**What the task asks:** All lines of the entries with "Myristoyl" in them must be listed.
BEGIN Data for processing
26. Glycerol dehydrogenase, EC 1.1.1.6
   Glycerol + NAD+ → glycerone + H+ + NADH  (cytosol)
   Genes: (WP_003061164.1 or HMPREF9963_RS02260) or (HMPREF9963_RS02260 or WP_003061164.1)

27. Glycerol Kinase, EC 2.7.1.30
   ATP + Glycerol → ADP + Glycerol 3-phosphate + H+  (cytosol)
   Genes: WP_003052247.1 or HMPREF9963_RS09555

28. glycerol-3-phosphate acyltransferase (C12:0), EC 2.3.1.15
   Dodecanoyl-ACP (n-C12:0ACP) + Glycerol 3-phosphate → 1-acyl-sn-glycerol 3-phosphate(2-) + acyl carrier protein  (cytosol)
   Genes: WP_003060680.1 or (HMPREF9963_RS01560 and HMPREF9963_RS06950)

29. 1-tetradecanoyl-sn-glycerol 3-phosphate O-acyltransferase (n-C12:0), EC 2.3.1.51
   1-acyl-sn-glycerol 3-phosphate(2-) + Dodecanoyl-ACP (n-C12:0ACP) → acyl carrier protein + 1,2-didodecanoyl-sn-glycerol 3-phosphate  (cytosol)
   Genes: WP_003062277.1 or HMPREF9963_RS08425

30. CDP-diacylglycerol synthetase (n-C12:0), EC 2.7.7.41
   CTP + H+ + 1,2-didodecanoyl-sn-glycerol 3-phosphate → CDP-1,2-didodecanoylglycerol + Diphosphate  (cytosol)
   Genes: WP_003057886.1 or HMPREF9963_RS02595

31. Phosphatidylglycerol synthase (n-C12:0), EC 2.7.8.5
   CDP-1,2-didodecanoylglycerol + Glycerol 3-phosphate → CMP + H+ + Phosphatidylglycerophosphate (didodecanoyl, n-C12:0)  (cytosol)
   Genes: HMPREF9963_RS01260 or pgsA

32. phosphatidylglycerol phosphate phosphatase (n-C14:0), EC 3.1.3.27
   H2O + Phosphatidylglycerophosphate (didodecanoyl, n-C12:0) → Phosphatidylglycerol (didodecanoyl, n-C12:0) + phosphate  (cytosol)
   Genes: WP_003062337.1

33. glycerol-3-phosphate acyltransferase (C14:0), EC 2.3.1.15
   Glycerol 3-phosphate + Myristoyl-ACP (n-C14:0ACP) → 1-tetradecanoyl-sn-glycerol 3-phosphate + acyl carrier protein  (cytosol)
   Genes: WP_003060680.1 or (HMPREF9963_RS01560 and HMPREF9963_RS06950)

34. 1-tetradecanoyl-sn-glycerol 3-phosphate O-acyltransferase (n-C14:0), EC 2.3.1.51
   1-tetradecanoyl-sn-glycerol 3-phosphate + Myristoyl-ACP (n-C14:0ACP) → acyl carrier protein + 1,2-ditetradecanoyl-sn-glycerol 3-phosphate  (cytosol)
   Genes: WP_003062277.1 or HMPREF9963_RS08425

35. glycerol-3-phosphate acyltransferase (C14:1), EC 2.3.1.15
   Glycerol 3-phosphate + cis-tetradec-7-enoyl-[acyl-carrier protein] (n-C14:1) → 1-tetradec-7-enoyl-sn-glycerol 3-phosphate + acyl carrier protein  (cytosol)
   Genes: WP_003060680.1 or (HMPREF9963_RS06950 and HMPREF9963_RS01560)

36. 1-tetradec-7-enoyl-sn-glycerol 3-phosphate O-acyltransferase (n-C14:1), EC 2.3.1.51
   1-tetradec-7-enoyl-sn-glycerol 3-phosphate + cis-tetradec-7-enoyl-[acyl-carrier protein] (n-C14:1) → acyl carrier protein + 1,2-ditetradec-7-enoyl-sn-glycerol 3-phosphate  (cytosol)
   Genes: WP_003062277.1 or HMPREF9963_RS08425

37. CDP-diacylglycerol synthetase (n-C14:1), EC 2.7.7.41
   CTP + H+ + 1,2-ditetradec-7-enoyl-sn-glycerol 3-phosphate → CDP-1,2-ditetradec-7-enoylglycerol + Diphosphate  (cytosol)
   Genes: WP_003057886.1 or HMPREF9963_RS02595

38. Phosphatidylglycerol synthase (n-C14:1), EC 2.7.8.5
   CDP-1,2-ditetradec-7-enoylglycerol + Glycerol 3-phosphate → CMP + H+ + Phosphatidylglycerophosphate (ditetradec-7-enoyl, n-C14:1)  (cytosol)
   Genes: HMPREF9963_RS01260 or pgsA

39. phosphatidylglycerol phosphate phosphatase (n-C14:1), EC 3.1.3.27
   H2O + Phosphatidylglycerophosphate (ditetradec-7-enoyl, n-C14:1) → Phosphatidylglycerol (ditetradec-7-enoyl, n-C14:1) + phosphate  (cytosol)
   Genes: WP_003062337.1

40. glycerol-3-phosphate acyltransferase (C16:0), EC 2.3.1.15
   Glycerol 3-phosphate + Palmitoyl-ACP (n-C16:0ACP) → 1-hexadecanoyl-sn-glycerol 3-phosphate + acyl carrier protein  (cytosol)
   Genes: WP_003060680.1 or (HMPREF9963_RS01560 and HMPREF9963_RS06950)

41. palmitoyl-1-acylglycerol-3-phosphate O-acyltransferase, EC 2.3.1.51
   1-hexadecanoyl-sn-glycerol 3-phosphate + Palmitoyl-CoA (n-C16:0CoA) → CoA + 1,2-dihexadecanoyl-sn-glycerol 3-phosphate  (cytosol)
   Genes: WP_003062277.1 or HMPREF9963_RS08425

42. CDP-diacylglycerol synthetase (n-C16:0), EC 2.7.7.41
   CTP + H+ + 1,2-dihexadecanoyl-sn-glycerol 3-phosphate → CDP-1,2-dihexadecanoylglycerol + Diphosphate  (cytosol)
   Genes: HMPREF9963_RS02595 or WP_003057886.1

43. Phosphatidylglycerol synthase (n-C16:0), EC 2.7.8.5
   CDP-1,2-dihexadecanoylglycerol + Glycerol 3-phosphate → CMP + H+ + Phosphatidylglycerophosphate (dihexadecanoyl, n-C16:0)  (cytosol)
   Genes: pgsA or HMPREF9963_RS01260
END Data for processing
BEGIN Data for processing
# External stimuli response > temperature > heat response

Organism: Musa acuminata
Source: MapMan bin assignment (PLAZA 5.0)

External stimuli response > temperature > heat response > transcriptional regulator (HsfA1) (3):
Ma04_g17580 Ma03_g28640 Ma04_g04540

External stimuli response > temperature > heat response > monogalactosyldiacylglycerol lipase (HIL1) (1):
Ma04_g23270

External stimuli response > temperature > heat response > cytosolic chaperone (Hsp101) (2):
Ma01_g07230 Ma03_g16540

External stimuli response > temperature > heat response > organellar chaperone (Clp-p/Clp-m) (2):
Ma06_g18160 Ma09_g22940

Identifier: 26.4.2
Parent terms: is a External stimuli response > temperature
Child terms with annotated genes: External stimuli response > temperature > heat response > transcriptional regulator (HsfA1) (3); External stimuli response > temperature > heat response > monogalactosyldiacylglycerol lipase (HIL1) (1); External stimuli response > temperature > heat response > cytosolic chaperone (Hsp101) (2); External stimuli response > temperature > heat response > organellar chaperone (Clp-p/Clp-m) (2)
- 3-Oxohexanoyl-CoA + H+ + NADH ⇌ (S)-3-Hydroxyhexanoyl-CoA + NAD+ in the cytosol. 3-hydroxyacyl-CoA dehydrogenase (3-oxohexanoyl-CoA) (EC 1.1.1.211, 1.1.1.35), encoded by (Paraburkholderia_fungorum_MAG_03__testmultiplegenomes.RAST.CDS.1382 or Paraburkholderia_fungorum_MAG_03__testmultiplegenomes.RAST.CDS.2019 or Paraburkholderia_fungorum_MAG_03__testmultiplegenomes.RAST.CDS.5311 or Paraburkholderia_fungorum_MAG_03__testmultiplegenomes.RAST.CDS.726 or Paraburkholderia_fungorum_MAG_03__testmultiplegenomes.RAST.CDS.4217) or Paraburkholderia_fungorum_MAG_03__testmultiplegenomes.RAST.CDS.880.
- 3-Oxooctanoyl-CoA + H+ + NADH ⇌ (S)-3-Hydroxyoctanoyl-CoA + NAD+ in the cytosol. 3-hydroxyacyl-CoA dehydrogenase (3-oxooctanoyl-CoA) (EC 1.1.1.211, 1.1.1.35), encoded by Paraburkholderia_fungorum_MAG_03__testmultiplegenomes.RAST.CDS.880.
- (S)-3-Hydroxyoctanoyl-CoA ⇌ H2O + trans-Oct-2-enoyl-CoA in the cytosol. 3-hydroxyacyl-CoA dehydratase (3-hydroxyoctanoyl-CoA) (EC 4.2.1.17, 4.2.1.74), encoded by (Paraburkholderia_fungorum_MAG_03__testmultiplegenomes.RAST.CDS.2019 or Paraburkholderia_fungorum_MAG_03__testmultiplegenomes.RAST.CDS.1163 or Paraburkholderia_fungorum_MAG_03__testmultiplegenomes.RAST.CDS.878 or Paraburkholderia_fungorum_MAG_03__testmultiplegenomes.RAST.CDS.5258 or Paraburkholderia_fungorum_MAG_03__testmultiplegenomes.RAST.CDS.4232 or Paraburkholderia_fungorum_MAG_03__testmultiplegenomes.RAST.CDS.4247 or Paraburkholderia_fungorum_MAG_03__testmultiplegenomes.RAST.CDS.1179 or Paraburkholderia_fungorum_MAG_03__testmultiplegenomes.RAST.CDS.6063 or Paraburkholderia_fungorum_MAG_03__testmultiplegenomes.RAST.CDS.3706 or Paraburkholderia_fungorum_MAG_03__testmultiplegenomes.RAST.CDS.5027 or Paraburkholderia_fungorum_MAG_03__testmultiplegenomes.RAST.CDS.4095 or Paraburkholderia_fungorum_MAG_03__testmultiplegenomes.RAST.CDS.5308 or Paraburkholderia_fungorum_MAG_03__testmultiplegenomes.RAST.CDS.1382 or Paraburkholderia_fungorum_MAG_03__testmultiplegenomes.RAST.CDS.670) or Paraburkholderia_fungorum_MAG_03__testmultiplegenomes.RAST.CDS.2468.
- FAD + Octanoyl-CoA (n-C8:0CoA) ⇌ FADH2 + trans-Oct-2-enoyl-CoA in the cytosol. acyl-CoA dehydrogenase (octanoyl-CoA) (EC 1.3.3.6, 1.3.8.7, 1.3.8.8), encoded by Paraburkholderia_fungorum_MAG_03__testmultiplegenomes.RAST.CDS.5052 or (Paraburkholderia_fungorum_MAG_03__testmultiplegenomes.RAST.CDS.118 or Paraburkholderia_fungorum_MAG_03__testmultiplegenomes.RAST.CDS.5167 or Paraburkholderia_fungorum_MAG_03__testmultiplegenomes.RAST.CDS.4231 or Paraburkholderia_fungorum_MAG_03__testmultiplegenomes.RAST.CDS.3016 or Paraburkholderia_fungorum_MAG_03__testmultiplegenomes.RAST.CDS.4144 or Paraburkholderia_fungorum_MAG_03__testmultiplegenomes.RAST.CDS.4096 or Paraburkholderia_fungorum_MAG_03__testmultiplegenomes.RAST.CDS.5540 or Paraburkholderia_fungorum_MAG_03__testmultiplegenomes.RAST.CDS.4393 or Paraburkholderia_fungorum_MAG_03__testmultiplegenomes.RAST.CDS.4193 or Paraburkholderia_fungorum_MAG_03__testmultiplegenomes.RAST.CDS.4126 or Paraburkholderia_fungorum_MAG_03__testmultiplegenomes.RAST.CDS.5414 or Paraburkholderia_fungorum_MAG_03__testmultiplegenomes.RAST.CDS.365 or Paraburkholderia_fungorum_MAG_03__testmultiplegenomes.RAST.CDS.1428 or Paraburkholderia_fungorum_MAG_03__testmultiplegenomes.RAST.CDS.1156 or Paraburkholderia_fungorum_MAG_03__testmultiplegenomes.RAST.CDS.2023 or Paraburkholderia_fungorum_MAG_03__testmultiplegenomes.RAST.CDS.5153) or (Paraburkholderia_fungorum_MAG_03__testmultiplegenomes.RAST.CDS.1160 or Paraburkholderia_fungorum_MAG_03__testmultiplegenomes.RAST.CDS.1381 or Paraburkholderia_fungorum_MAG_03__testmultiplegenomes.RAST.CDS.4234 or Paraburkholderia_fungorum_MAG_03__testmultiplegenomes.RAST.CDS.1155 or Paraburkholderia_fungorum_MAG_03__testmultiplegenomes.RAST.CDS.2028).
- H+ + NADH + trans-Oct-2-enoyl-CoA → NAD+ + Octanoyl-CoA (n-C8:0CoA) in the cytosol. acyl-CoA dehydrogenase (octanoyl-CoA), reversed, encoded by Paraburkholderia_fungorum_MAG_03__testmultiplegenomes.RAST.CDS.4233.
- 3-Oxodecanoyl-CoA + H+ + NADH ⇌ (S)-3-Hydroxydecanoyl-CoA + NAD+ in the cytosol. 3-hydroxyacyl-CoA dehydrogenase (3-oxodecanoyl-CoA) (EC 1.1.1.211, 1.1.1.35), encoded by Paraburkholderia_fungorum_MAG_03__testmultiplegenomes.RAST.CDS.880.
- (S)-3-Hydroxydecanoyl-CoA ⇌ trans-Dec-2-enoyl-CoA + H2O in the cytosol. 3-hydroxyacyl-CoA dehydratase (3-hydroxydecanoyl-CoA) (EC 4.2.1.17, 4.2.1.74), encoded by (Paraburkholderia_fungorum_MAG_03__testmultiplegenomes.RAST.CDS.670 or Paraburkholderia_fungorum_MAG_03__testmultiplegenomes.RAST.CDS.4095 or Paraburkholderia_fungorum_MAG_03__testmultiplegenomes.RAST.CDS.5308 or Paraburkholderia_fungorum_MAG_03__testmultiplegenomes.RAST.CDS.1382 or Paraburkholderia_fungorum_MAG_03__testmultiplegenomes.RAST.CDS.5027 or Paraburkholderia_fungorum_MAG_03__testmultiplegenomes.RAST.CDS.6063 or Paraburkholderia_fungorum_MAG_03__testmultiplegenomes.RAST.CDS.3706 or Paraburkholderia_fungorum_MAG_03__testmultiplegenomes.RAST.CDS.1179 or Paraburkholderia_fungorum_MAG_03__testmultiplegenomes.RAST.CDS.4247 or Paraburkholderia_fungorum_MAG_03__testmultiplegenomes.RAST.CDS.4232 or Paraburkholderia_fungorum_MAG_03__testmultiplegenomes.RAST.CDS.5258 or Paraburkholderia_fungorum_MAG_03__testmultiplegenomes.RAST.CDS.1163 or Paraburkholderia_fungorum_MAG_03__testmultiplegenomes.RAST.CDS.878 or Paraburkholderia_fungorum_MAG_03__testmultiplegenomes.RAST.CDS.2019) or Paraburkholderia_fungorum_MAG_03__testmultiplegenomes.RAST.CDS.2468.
END Data for processing
BEGIN Data for processing
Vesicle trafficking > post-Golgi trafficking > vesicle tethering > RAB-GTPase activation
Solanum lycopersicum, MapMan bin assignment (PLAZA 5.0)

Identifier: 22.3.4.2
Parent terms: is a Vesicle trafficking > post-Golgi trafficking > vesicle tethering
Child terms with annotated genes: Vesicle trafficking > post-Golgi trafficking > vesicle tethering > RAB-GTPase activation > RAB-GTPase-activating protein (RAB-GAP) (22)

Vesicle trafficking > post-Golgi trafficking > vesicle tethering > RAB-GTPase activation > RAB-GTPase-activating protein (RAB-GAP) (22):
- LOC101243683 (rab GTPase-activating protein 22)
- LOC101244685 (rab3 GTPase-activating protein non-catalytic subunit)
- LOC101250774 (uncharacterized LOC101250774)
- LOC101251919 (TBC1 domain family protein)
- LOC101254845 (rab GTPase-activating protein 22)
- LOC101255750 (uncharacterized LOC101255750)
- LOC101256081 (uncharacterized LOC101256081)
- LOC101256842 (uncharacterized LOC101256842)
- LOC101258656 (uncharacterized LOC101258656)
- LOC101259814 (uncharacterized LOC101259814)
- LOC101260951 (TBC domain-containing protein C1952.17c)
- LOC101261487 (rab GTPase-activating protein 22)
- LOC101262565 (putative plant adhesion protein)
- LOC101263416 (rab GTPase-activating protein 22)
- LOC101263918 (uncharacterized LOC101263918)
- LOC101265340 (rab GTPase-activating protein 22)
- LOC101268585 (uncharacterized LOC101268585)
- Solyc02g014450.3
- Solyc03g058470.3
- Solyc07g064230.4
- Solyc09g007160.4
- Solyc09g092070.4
END Data for processing
**Solution to this problem:**
   Glycerol 3-phosphate + Myristoyl-ACP (n-C14:0ACP) → 1-tetradecanoyl-sn-glycerol 3-phosphate + acyl carrier protein  (cytosol)
   1-tetradecanoyl-sn-glycerol 3-phosphate + Myristoyl-ACP (n-C14:0ACP) → acyl carrier protein + 1,2-ditetradecanoyl-sn-glycerol 3-phosphate  (cytosol)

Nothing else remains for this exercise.